_PROBLEM TO SOLVE_
Scan the material for the word "knockdown", then return every line where it appears.

_INFORMATION GIVEN_
----------
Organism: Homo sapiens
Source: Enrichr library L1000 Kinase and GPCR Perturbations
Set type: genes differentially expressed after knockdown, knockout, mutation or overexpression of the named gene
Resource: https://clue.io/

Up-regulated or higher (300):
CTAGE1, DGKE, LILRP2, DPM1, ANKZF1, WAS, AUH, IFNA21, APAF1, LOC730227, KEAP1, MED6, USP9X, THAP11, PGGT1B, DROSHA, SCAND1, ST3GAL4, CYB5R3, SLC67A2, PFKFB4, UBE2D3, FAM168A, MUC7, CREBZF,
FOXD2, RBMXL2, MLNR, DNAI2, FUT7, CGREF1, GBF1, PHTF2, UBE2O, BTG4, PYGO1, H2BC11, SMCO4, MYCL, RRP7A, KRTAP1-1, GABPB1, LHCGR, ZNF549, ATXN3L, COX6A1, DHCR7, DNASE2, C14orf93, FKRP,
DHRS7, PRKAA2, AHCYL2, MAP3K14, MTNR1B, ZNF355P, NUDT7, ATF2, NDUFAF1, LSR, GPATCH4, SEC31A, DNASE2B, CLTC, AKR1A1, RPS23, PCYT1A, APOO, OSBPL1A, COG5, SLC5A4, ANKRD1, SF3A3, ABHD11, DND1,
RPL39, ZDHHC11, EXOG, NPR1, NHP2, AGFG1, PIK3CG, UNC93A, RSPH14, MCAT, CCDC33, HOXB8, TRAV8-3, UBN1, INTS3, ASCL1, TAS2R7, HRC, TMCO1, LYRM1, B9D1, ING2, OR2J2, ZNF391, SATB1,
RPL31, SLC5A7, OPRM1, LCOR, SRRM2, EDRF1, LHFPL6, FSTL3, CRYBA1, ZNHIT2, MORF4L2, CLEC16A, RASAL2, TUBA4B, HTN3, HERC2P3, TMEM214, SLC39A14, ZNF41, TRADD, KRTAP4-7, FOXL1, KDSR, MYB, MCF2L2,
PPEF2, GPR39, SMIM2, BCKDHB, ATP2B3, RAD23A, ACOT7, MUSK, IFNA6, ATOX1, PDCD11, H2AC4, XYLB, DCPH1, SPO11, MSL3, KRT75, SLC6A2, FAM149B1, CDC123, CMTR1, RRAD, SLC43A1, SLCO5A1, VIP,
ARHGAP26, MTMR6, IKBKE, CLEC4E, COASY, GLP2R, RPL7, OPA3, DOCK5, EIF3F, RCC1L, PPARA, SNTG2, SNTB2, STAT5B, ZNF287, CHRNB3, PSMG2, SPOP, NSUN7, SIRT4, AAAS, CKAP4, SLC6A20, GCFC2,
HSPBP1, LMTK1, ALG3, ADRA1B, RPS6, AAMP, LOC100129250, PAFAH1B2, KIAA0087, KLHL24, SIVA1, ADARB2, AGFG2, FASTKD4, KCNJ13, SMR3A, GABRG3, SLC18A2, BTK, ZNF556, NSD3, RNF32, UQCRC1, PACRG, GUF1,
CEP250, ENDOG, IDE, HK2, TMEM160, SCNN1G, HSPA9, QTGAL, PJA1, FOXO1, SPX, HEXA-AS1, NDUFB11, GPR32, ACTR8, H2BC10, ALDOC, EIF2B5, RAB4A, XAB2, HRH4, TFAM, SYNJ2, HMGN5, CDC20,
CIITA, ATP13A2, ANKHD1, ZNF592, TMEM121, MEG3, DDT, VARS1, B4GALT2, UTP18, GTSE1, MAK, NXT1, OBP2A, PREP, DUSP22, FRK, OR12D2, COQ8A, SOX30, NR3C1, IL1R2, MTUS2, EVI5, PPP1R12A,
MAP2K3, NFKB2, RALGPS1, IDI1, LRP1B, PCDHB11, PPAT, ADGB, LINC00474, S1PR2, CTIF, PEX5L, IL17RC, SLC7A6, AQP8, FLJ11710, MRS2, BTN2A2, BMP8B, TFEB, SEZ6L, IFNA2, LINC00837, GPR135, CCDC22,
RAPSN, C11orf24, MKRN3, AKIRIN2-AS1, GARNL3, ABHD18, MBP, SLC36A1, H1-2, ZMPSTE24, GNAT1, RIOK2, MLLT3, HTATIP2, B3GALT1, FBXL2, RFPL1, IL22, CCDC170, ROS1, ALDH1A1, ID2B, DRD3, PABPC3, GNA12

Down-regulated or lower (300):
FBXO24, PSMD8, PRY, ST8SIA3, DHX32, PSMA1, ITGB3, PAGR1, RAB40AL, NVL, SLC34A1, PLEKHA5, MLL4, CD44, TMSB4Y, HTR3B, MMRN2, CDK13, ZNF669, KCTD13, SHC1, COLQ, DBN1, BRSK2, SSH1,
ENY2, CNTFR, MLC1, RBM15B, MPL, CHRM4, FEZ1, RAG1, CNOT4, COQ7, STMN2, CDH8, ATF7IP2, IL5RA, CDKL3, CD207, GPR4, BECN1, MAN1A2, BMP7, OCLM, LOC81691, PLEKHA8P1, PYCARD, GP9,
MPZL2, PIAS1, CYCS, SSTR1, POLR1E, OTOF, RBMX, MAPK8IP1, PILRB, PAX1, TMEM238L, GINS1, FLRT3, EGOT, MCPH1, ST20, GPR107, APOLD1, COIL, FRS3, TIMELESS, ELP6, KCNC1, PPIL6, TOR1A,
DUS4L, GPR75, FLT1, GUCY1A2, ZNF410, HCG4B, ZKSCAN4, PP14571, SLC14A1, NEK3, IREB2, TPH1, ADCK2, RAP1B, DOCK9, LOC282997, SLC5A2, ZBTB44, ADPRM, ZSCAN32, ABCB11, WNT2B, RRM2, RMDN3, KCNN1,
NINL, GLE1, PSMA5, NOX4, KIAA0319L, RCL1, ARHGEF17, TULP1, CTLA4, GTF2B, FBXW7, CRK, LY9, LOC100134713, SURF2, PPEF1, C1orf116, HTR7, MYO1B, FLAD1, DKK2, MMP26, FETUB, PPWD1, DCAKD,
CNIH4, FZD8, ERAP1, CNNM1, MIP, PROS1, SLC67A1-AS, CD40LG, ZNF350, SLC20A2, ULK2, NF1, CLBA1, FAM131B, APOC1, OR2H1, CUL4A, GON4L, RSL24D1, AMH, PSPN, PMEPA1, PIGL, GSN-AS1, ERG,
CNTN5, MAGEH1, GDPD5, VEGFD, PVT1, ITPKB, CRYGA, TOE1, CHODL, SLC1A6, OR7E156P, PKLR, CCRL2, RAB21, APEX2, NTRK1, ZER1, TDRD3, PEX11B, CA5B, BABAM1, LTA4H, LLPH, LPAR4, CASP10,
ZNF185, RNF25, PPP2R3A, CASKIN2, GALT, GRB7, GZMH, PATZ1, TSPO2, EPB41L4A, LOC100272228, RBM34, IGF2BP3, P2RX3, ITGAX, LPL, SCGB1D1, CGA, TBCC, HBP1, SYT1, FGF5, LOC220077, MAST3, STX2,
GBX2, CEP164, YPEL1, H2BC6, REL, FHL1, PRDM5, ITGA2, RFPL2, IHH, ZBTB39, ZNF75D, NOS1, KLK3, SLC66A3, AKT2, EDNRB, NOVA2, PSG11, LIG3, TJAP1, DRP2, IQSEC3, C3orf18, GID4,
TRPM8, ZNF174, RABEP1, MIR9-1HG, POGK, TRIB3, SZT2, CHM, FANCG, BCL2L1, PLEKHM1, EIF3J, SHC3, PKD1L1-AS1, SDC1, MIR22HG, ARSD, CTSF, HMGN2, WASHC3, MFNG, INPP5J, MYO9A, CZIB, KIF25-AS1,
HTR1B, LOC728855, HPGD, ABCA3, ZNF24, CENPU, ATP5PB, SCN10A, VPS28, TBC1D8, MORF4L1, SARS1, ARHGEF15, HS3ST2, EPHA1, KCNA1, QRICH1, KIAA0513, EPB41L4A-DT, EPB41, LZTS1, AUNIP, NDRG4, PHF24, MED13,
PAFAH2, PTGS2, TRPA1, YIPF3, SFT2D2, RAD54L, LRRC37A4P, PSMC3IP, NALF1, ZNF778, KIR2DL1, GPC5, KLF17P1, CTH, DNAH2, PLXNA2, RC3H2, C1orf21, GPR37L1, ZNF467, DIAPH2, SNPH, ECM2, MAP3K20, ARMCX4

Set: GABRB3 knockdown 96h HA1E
----------
_TASK ANSWER_
Set type: genes differentially expressed after knockdown, knockout, mutation or overexpression of the named gene
Set: GABRB3 knockdown 96h HA1E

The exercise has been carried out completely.